Linn Energy, 927 F.3d at 866–67 (emphasis added). The “collateral bar established by Travelers,” id at 867, dooms his relief. Moreover, this case is statutorily moot under 11 U.S.C. § 363(m). “That statute limits the ability of appellate courts to review the sale of estate property when the order approving the transaction is not stayed.” In re Sneed Shipbuilding, Inc., 916 F.3d 405, 409 (5th Cir. 2019); see also In re Ginther Trusts, 238 F.3d 686, 689 (5th Cir. 2001) (holding that Section 363(m) even prevented appeals to determine whether the bankruptcy court lacked jurisdiction).
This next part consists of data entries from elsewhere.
Cecum.out.p_ctg.gfa.seq.fa.len.circular.fa.085 (ParkinsonLab/ChickenGIT_modeling): L-tryptophan degradation V (side chain pathway)
Organism: an organism or community that the file does not name
46 reactions and 3 genes.

1. Ethanol:NAD+ oxidoreductase, EC 1.1.1.1
   NAD + Ethanol <-> H+ + NADH + Acetaldehyde  (cytosol)
   Genes: Cecum_out_p_ctg_gfa_seq_fa_len_circular__919852_918704

2. Acetaldehyde:NAD+ oxidoreductase, EC 1.2.1.3, 1.1.1.70
   H2O + NAD + Acetaldehyde -> 2 H+ + NADH + Acetate  (cytosol)
   Genes: Cecum_out_p_ctg_gfa_seq_fa_len_circular__917479_916061

3. Acetaldehyde:NADP+ oxidoreductase, EC 1.2.1.5
   H2O + NADP + Acetaldehyde -> 2 H+ + Acetate + NADPH  (cytosol)
   Genes: Cecum_out_p_ctg_gfa_seq_fa_len_circular__917470_916046

4. 3-aminopropanal:NAD+ oxidoreductase, EC 1.2.1.19, 1.5.1.35
   2 H+ + NADH + beta-Alanine <-> H2O + NAD + 3-Aminopropanal  (cytosol)
   Genes: Cecum_out_p_ctg_gfa_seq_fa_len_circular__917470_916046

5. Glycerol:NAD+ oxidoreductase, EC 1.1.1.1
   NAD + Glycerol <-> H+ + NADH + D-Glyceraldehyde  (cytosol)
   Genes: Cecum_out_p_ctg_gfa_seq_fa_len_circular__919852_918704

6. Retinol:NAD+ oxidoreductase, EC 1.1.1.1
   NAD + Retinol <-> H+ + NADH + Retinal  (cytosol)
   Genes: Cecum_out_p_ctg_gfa_seq_fa_len_circular__919852_918704

7. Propane-1,3-diol:NAD+ 1-oxidoreductase, EC 1.1.1.202
   H+ + NADH + Propanal <-> NAD + Optal  (cytosol)
   Genes: Cecum_out_p_ctg_gfa_seq_fa_len_circular__919852_918704

8. Phenylethylalcohol:NAD+ oxidoreductase, EC 1.1.1.1
   NAD + 2-phenylethanol <-> H+ + NADH + alpha-Tolualdehyde  (cytosol)
   Genes: Cecum_out_p_ctg_gfa_seq_fa_len_circular__919852_918704

9. Phenylacetaldehyde:NAD+ oxidoreductase, EC 1.2.1.5
   H2O + NAD + alpha-Tolualdehyde <-> H+ + NADH + PACT  (cytosol)
   Genes: Cecum_out_p_ctg_gfa_seq_fa_len_circular__917470_916046

10. Aldehyde:NADP+ oxidoreductase, EC 1.2.1.5
   H2O + NADP + alpha-Tolualdehyde <-> H+ + NADPH + PACT  (cytosol)
   Genes: Cecum_out_p_ctg_gfa_seq_fa_len_circular__917470_916046

11. 3,4-Dihydroxyphenylacetaldehyde:NAD+ oxidoreductase, EC 1.2.1.29
   H2O + NAD + Protocatechuatealdehyde <-> 2 H+ + NADH + Homoprotocatechuate  (cytosol)
   Genes: Cecum_out_p_ctg_gfa_seq_fa_len_circular__917479_916061

12. 3,4-Dihydroxyphenylacetaldehyde:NADP+ oxidoreductase, EC 1.2.1.5
   H2O + NADP + Protocatechuatealdehyde <-> 2 H+ + NADPH + Homoprotocatechuate  (cytosol)
   Genes: Cecum_out_p_ctg_gfa_seq_fa_len_circular__917470_916046

13. 4-Hydroxyphenylethanol:NAD+ oxidoreductase, EC 1.1.1.1
   NAD + Tyrosol <-> H+ + NADH + 4-Hydroxyphenylacetaldehyde  (cytosol)
   Genes: Cecum_out_p_ctg_gfa_seq_fa_len_circular__919852_918704

14. 4-Hydroxyphenylacetaldehyde:NAD+ oxidoreductase, EC 1.2.1.53
   H2O + NAD + 4-Hydroxyphenylacetaldehyde <-> 2 H+ + NADH + 4-Hydroxyphenylacetate  (cytosol)
   Genes: Cecum_out_p_ctg_gfa_seq_fa_len_circular__917470_916046

15. 4-Hydroxyphenylacetaldehyde:NADP+ oxidoreductase, EC 1.2.1.5
   H2O + NADP + 4-Hydroxyphenylacetaldehyde <-> 2 H+ + NADPH + 4-Hydroxyphenylacetate  (cytosol)
   Genes: Cecum_out_p_ctg_gfa_seq_fa_len_circular__917470_916046

16. rxn03282, EC 1.1.1.1
   NAD + 5beta-Cholestane-3alpha,7alpha,26-triol <-> H+ + NADH + 3alpha,7alpha-Dihydroxy-5beta-cholestan-26-al  (cytosol)
   Genes: Cecum_out_p_ctg_gfa_seq_fa_len_circular__919852_918704

17. 3,4-Dihydroxyphenylethyleneglycol:NAD+ oxidoreductase, EC 1.1.1.1
   NAD + 3,4-Dihydroxyphenylethyleneglycol <-> H+ + NADH + 3,4-Dihydroxymandelaldehyde  (cytosol)
   Genes: Cecum_out_p_ctg_gfa_seq_fa_len_circular__919852_918704

18. 3,4-Dihydroxymandelaldehyde:NAD+ oxidoreductase, EC 1.2.1.3, 1.1.1.70
   H2O + NAD + 3,4-Dihydroxymandelaldehyde <-> 2 H+ + NADH + Dihydroxymandelic acid  (cytosol)
   Genes: Cecum_out_p_ctg_gfa_seq_fa_len_circular__917479_916061

19. 3,4-Dihydroxymandelaldehyde:NADP+ oxidoreductase, EC 1.2.1.5
   H2O + NADP + 3,4-Dihydroxymandelaldehyde <-> 2 H+ + NADPH + Dihydroxymandelic acid  (cytosol)
   Genes: Cecum_out_p_ctg_gfa_seq_fa_len_circular__917470_916046

20. 3-Methoxy-4-hydroxyphenylacetaldehyde:NAD+ oxidoreductase, EC 1.2.1.5
   H2O + NAD + 3-Methoxy-4-hydroxyphenylacetaldehyde <-> 2 H+ + NADH + Homovanillate  (cytosol)
   Genes: Cecum_out_p_ctg_gfa_seq_fa_len_circular__917470_916046

21. 3-Methoxy-4-hydroxyphenylacetaldehyde:NADP+ oxidoreductase, EC 1.2.1.5
   H2O + NADP + 3-Methoxy-4-hydroxyphenylacetaldehyde <-> 2 H+ + NADPH + Homovanillate  (cytosol)
   Genes: Cecum_out_p_ctg_gfa_seq_fa_len_circular__917470_916046

22. 3-Methoxy-4-hydroxyphenylglycolaldehyde:NAD+ oxidoreductase, EC 1.2.1.3, 1.1.1.70
   H2O + NAD + 3-Methoxy-4-hydroxyphenylglycolaldehyde <-> 2 H+ + NADH + Vanillylmandelic acid  (cytosol)
   Genes: Cecum_out_p_ctg_gfa_seq_fa_len_circular__917479_916061

23. 3-Methoxy-4-hydroxyphenylglycolaldehyde:NADP+ oxidoreductase, EC 1.2.1.5
   H2O + NADP + 3-Methoxy-4-hydroxyphenylglycolaldehyde <-> 2 H+ + NADPH + Vanillylmandelic acid  (cytosol)
   Genes: Cecum_out_p_ctg_gfa_seq_fa_len_circular__917470_916046

24. 3-Methylimidazole acetaldehyde:NAD+ oxidoreductase, EC 1.2.1.5
   H2O + NAD + Methylimidazoleacetaldehyde <-> 2 H+ + NADH + Methylimidazoleacetate  (cytosol)
   Genes: Cecum_out_p_ctg_gfa_seq_fa_len_circular__917470_916046

25. 3-Methylbutanol:NAD(P) oxidoreductase, EC 1.1.1.1
   NAD + Isoamyl alcohol <-> H+ + NADH + 3-Methylbutanal  (cytosol)
   Genes: Cecum_out_p_ctg_gfa_seq_fa_len_circular__919852_918704

26. 1-hydroxymethylnaphthalene:NAD+ oxidoreductase, EC 1.1.1.1
   NAD + 1-Naphthalenemethanol <-> H+ + NADH + 1-Naphthaldehyde  (cytosol)
   Genes: Cecum_out_p_ctg_gfa_seq_fa_len_circular__919852_918704

27. (2-naphthyl)methanol:NAD+ oxidoreductase, EC 1.1.1.1
   NAD + (2-Naphthyl)methanol <-> H+ + NADH + 2-Naphthaldehyde  (cytosol)
   Genes: Cecum_out_p_ctg_gfa_seq_fa_len_circular__919852_918704

28. Chloral:NAD(P)+ oxidoreductase, EC 1.2.1.5
   NAD + Chloral hydrate -> 2 H+ + NADH + Trichloroacetate  (cytosol)
   Genes: Cecum_out_p_ctg_gfa_seq_fa_len_circular__917470_916046

29. Trichloroethanol:NAD+ oxidoreductase, EC 1.1.1.1
   H+ + NADH + Chloral hydrate -> H2O + NAD + Trichloroethanol  (cytosol)
   Genes: Cecum_out_p_ctg_gfa_seq_fa_len_circular__919852_918704

30. aldehyde dehydrogenase [NAD(P)+], EC 1.2.1.5
   H2O + NAD + Butanal -> 2 H+ + NADH + Butyrate  (cytosol)
   Genes: Cecum_out_p_ctg_gfa_seq_fa_len_circular__917470_916046

31. aldehyde dehydrogenase (indole-3-acetaldehyde, NADP), mitochondrial, EC 1.2.1.5
   H2O + NADP + Indoleacetaldehyde <-> 2 H+ + NADPH + Indoleacetate  (cytosol)
   Genes: Cecum_out_p_ctg_gfa_seq_fa_len_circular__917470_916046

32. aldehyde dehydrogenase [NAD(P)+], EC 1.2.1.5
   H2O + NAD + Decanal <-> 2 H+ + NADH + Decanoate  (cytosol)
   Genes: Cecum_out_p_ctg_gfa_seq_fa_len_circular__917470_916046

33. aldehyde dehydrogenase [NAD(P)+], EC 1.2.1.5
   H2O + NAD + Dodecanal <-> 2 H+ + NADH + ddca  (cytosol)
   Genes: Cecum_out_p_ctg_gfa_seq_fa_len_circular__917470_916046

34. aldehyde dehydrogenase [NAD(P)+], EC 1.2.1.5
   H2O + NAD + tetradecanal <-> 2 H+ + NADH + Myristic acid  (cytosol)
   Genes: Cecum_out_p_ctg_gfa_seq_fa_len_circular__917470_916046

35. aldehyde dehydrogenase [NAD(P)+], EC 1.2.1.5
   H2O + NAD + pentanal <-> 2 H+ + NADH + Valerate  (cytosol)
   Genes: Cecum_out_p_ctg_gfa_seq_fa_len_circular__917470_916046

36. aldehyde dehydrogenase [NAD(P)+], EC 1.2.1.5
   H2O + NAD + hexanal <-> 2 H+ + NADH + Hexanoate  (cytosol)
   Genes: Cecum_out_p_ctg_gfa_seq_fa_len_circular__917470_916046

37. aldehyde dehydrogenase [NAD(P)+], EC 1.2.1.5
   H2O + NAD + Heptanal <-> 2 H+ + NADH + HPA  (cytosol)
   Genes: Cecum_out_p_ctg_gfa_seq_fa_len_circular__917470_916046

38. aldehyde dehydrogenase [NAD(P)+], EC 1.2.1.5
   H2O + NAD + nonanal <-> 2 H+ + NADH + Nonanoate  (cytosol)
   Genes: Cecum_out_p_ctg_gfa_seq_fa_len_circular__917470_916046

39. alcophosphamide:NAD+ oxidoreductase, EC 1.1.1.1
   H+ + NADH + Aldophosphamide <-> NAD + Alcophosphamide  (cytosol)
   Genes: Cecum_out_p_ctg_gfa_seq_fa_len_circular__919852_918704

40. carboxyphosphamide:NAD+ oxidoreductase, EC 1.2.1.5
   H2O + NAD + Aldophosphamide <-> 2 H+ + NADH + Carboxyphosphamide  (cytosol)
   Genes: Cecum_out_p_ctg_gfa_seq_fa_len_circular__917470_916046

41. carboxyphosphamide:NADP+ oxidoreductase, EC 1.2.1.5
   H2O + NADP + Aldophosphamide <-> 2 H+ + NADPH + Carboxyphosphamide  (cytosol)
   Genes: Cecum_out_p_ctg_gfa_seq_fa_len_circular__917470_916046

42. 2-phenyl-1,3-propanediol monocarbamate:NAD+ oxidoreductase, EC 1.1.1.1
   NAD + 2-Phenyl-1,3-propanediol monocarbamate <-> H+ + NADH + 3-Carbamoyl-2-phenylpropionaldehyde  (cytosol)
   Genes: Cecum_out_p_ctg_gfa_seq_fa_len_circular__919852_918704

43. 3-carbamoyl-2-phenylpropionaldehyde:NAD+ oxidoreductase, EC 1.2.1.5
   H2O + NAD + 3-Carbamoyl-2-phenylpropionaldehyde <-> 2 H+ + NADH + 3-Carbamoyl-2-phenylpropionic acid  (cytosol)
   Genes: Cecum_out_p_ctg_gfa_seq_fa_len_circular__917470_916046

44. 4-hydroxy-5-phenyltetrahydro-1,3-oxazin-2-one:NAD+ oxidoreductase, EC 1.1.1.1
   NAD + 4-Hydroxy-5-phenyltetrahydro-1,3-oxazin-2-one <-> H+ + NADH + 5-Phenyl-1,3-oxazinane-2,4-dione  (cytosol)
   Genes: Cecum_out_p_ctg_gfa_seq_fa_len_circular__919852_918704

45. trans-3-Chloro-2-propene-1-ol:NAD+ oxidoreductase, EC 1.1.1.1
   NAD + trans-3-Chloro-2-propene-1-ol <-> H+ + NADH + 3-Chloroallyl aldehyde  (cytosol)
   Genes: Cecum_out_p_ctg_gfa_seq_fa_len_circular__919852_918704

46. cis-3-Chloro-2-propene-1-ol:NAD+ oxidoreductase, EC 1.1.1.1
   NAD + cis-3-Chloro-2-propene-1-ol <-> H+ + NADH + cis-3-Chloroallyl aldehyde  (cytosol)
   Genes: Cecum_out_p_ctg_gfa_seq_fa_len_circular__919852_918704

Genes: Cecum_out_p_ctg_gfa_seq_fa_len_circular__917479_916061, Cecum_out_p_ctg_gfa_seq_fa_len_circular__917470_916046, Cecum_out_p_ctg_gfa_seq_fa_len_circular__919852_918704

Quintana seeks to set aside and obtain the return of “all [his] real, personal, business, and vehicle properties,” including the Texas Property at issue here. 24-CV-997, ECF No. 4 at 9–10. But Quintana never sought (much less received) a stay of the authorization of the sale, which was approved and consummated nearly five years ago.
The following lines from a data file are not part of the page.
- NADPH + H+ + 3-oxo-cis-myristol-7-eoyl-[acyl-carrier protein] -> NADP + (R)-3-hydroxy-cis-myristol-7-eoyl-[acyl-carrier protein] in the cytosol. 3-oxoacyl-[acyl-carrier-protein] reductase (n-C14:1) (EC 1.1.1.100), encoded by peg.1898.
- (R)-3-hydroxy-cis-myristol-7-eoyl-[acyl-carrier protein] -> H2O + trans-3-cis-7-myristoleoyl-[acyl-carrier protein] in the cytosol. 3-hydroxyacyl-[acyl-carrier-protein] dehydratase (n-C14:1) (EC 4.2.1.61), encoded by (peg.4121) or (peg.1589).
- NADPH + H+ + trans-3-cis-7-myristoleoyl-[acyl-carrier protein] -> NADP + cis-tetradec-7-enoyl-[acyl-carrier_protein] (n-C14:1)_C25H45N2O8PRS in the cytosol. enoyl-[acyl-carrier-protein] reductase (NADPH) (n-C14:1) (EC 1.3.1.10), encoded by unknown gene.
- H+ + Malonyl-acyl-carrierprotein- + cis-tetradec-7-enoyl-[acyl-carrier_protein] (n-C14:1)_C25H45N2O8PRS -> CO2 + ACP + 3-oxo-cis-palm-9-eoyl-[acyl-carrier protein] in the cytosol. 3-oxoacyl-[acyl-carrier-protein] synthase (n-C16:1) (EC 2.3.1.41), encoded by peg.4122.
- NADPH + H+ + 3-oxo-cis-palm-9-eoyl-[acyl-carrier protein] -> NADP + (R)-3-hydroxy-cis-palm-9-eoyl-[acyl-carrier protein] in the cytosol. 3-oxoacyl-[acyl-carrier-protein] reductase (n-C16:1) (EC 1.1.1.100), encoded by peg.1898.
- (R)-3-hydroxy-cis-palm-9-eoyl-[acyl-carrier protein] -> H2O + trans-3-cis-9-palmitoleoyl-[acyl-carrier protein] in the cytosol. 3-hydroxyacyl-[acyl-carrier-protein] dehydratase (n-C16:1) (EC 4.2.1.61), encoded by (peg.4121) or (peg.1589).
- NADPH + H+ + trans-3-cis-9-palmitoleoyl-[acyl-carrier protein] -> NADP + cis-hexadec-9-enoyl-[acyl-carrier_protein] (n-C16:1)_C27H49N2O8PRS in the cytosol. enoyl-[acyl-carrier-protein] reductase (NADPH) (n-C16:1) (EC 1.3.1.10), encoded by unknown gene.
- H+ + Malonyl-acyl-carrierprotein- + cis-hexadec-9-enoyl-[acyl-carrier_protein] (n-C16:1)_C27H49N2O8PRS -> CO2 + ACP + 3-oxo-cis-vacc-11-enoyl-[acyl-carrier protein] in the cytosol. 3-oxoacyl-[acyl-carrier-protein] synthase (n-C18:1) (EC 2.3.1.41), encoded by peg.4122.
- NADPH + H+ + 3-oxo-cis-vacc-11-enoyl-[acyl-carrier protein] -> NADP + (R)-3-hydroxy-cis-vacc-11-enoyl-[acyl-carrier protein] in the cytosol. 3-oxoacyl-[acyl-carrier-protein] reductase (n-C18:1) (EC 1.1.1.100), encoded by peg.1898.
- (R)-3-hydroxy-cis-vacc-11-enoyl-[acyl-carrier protein] -> H2O + trans-3-cis-11-vacceoyl-[acyl-carrier protein] in the cytosol. 3-hydroxyacyl-[acyl-carrier-protein] dehydratase (n-C18:1) (EC 4.2.1.61), encoded by (peg.4121) or (peg.1589).
- NADPH + H+ + trans-3-cis-11-vacceoyl-[acyl-carrier protein] -> NADP + Octadecenoyl-ACP in the cytosol. enoyl-[acyl-carrier-protein] reductase (NADPH) (n-C18:1) (EC 1.3.1.10), encoded by unknown gene.
- Octadecenoyl-ACP + 1-octadec-11-enoyl-sn-glycerol 3-phosphate -> ACP + 1,2-dioctadec-11-enoyl-sn-glycerol 3-phosphate in the cytosol. 1-octadec-7-enoyl-sn-glycerol 3-phosphate O-acyltransferase (n-C18:1) (EC 2.3.1.51), encoded by peg.1829.
- CTP + 1,2-dioctadec-11-enoyl-sn-glycerol 3-phosphate -> PPi + CDP-1,2-dioctadec-11-enoylglycerol in the cytosol. CDP-diacylglycerol synthetase (n-C18:1) (EC 2.7.7.41), encoded by peg.1583.
- Glycerol-3-phosphate + CDP-1,2-dioctadec-11-enoylglycerol -> CMP + Phosphatidylglycerophosphate_(dioctadec-11-enoyl, n-C18:1)_C42H78O13P2 in the cytosol. Phosphatidylglycerol synthase (n-C18:1) (EC 2.7.8.5), encoded by peg.4047.
- H2O + Phosphatidylglycerophosphate_(dioctadec-11-enoyl, n-C18:1)_C42H78O13P2 -> Phosphate + H+ + Phosphatidylglycerol_(dioctadec-11-enoyl, n-C18:1)_C42H78O10P in the cytosol. phosphatidylglycerol phosphate phosphatase (n-C18:1) (EC 3.1.3.27), encoded by (peg.513) or (peg.513).
- 2 S-Adenosyl-L-methionine + Phosphatidylglycerol_(dioctadec-11-enoyl, n-C18:1)_C42H78O10P -> 2 S-Adenosyl-homocysteine + 2 H+ + cyclopropane_phosphatidylglycerol (dioctadec-11,12-cyclo-anoyl, n-C18:0 cyclo)_C44H82O10P in the cytosol. cyclopropane fatty acid synthase (Phosphatidylglycerol, n-C18:0) (EC 2.1.1.79), encoded by peg.2708.
- S-Adenosyl-L-methionine + DNA <-> S-Adenosyl-homocysteine + DNA 5-methylcytosine in the cytosol. S-Adenosyl-L-methionine:DNA (cytosine-5-)-methyltransferase (EC 2.1.1.37), encoded by peg.3949.
- L-Serine + CDP-1,2-dioctadec-11-enoylglycerol -> CMP + H+ + phosphatidylserine_(dioctadec-11-enoyl, n-C18:1)_C42H76NO10P in the cytosol. Phosphatidylserine syntase (n-C18:1) (EC 2.7.8.8), encoded by (peg.3630) or (peg.4616).
- 2 H+ + phosphatidylserine_(dioctadec-11-enoyl, n-C18:1)_C42H76NO10P -> CO2 + phosphatidylethanolamine_(dioctadec-11-enoyl, n-C18:1)_C41H78NO8P in the cytosol. Phosphatidylserine decarboxylase (n-C18:1) (EC 4.1.1.65), encoded by peg.4841.
- 2 S-Adenosyl-L-methionine + phosphatidylethanolamine_(dioctadec-11-enoyl, n-C18:1)_C41H78NO8P -> 2 S-Adenosyl-homocysteine + 3 H+ + cyclopropane_phosphatidylethanolamine (dioctadec-11,12-cyclo-anoyl, n-C18:0 cyclo)_C43H81NO8P in the cytosol. cyclopropane fatty acid synthase (Phosphatidylethanolamine, n-C18:0) (EC 2.1.1.79), encoded by peg.2708.
- Glycerol-3-phosphate + Octadecenoyl-ACP -> ACP + 1-octadec-11-enoyl-sn-glycerol 3-phosphate in the cytosol. glycerol-3-phosphate acyltransferase (C18:1) (EC 2.3.1.15), encoded by peg.1507.
- 1-hexadec-9-enoyl-sn-glycerol 3-phosphate + cis-hexadec-9-enoyl-[acyl-carrier_protein] (n-C16:1)_C27H49N2O8PRS -> ACP + 1,2-dihexadec-9-enoyl-sn-glycerol 3-phosphate in the cytosol. 1-hexadec-7-enoyl-sn-glycerol 3-phosphate O-acyltransferase (n-C16:1) (EC 2.3.1.51), encoded by peg.1829.
- CTP + 1,2-dihexadec-9-enoyl-sn-glycerol 3-phosphate -> PPi + CDP-1,2-dihexadec-9-enoylglycerol in the cytosol. CDP-diacylglycerol synthetase (n-C16:1) (EC 2.7.7.41), encoded by peg.1583.
- Glycerol-3-phosphate + CDP-1,2-dihexadec-9-enoylglycerol -> CMP + Phosphatidylglycerophosphate_(dihexadec-9-enoyl, n-C16:1)_C38H70O13P2 in the cytosol. Phosphatidylglycerol synthase (n-C16:1) (EC 2.7.8.5), encoded by peg.4047.
- H2O + Phosphatidylglycerophosphate_(dihexadec-9-enoyl, n-C16:1)_C38H70O13P2 -> Phosphate + H+ + Phosphatidylglycerol_(dihexadec-9-enoyl, n-C16:1)_C38H70O10P in the cytosol. phosphatidylglycerol phosphate phosphatase (n-C16:1) (EC 3.1.3.27), encoded by (peg.513) or (peg.513).
- 2 S-Adenosyl-L-methionine + Phosphatidylglycerol_(dihexadec-9-enoyl, n-C16:1)_C38H70O10P -> 2 S-Adenosyl-homocysteine + 2 H+ + cyclopropane_phosphatidylglycerol (dihexadec-9,10-cyclo-anoyl, n-C16:0 cyclo)_C40H74O10P in the cytosol. cyclopropane fatty acid synthase (Phosphatidylglycerol, n-C16:0) (EC 2.1.1.79), encoded by peg.2708.
- L-Serine + CDP-1,2-dihexadec-9-enoylglycerol -> CMP + H+ + phosphatidylserine_(dihexadec-9-enoyl, n-C16:1)_C38H68NO10P in the cytosol. Phosphatidylserine syntase (n-C16:1) (EC 2.7.8.8), encoded by (peg.3630) or (peg.4616).
- 2 H+ + phosphatidylserine_(dihexadec-9-enoyl, n-C16:1)_C38H68NO10P -> CO2 + phosphatidylethanolamine_(dihexadec-9enoyl, n-C16:1)_C37H70NO8P in the cytosol. Phosphatidylserine decarboxylase (n-C16:1) (EC 4.1.1.65), encoded by peg.4841.
- 2 S-Adenosyl-L-methionine + phosphatidylethanolamine_(dihexadec-9enoyl, n-C16:1)_C37H70NO8P -> 2 S-Adenosyl-homocysteine + 3 H+ + cyclopropane_phosphatidylethanolamine (dihexadec-9,10-cyclo-anoyl, n-C16:0 cyclo)_C39H73NO8P in the cytosol. cyclopropane fatty acid synthase (Phosphatidylethanolamine, n-C16:0) (EC 2.1.1.79), encoded by peg.2708.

6 Quintana’s argument is also meritless. He appears to contend that because the bankruptcy court dismissed the Chapter 13 Trustee’s objections as moot, they were never effective, and so his two homesteads claimed as exempt were permanently divested from the bankruptcy estate as the initial Rule 4003(b) 30-day deadline passed. Quintana ignores that the Chapter 7 Trustee timely objected upon conversion. See BANKR. R. 1019(2)(B) (providing that when a bankruptcy case is converted to Chapter 7, a new time begins under Rule 4003(b) to file objections (unless certain exceptions, inapplicable here, are met)); In re Brady, 795 F. App’x 940, 942 (5th Cir. 2020). CONCLUSION For the foregoing reasons, the orders of the bankruptcy court are AFFIRMED. Quintana’s Motion for Default Judgment (ECF No. 7) is DENIED AS MOOT. The Clerk is DIRECTED to CLOSE this appeal. It is SO ORDERED. SIGNED this 30th day of June, 2025.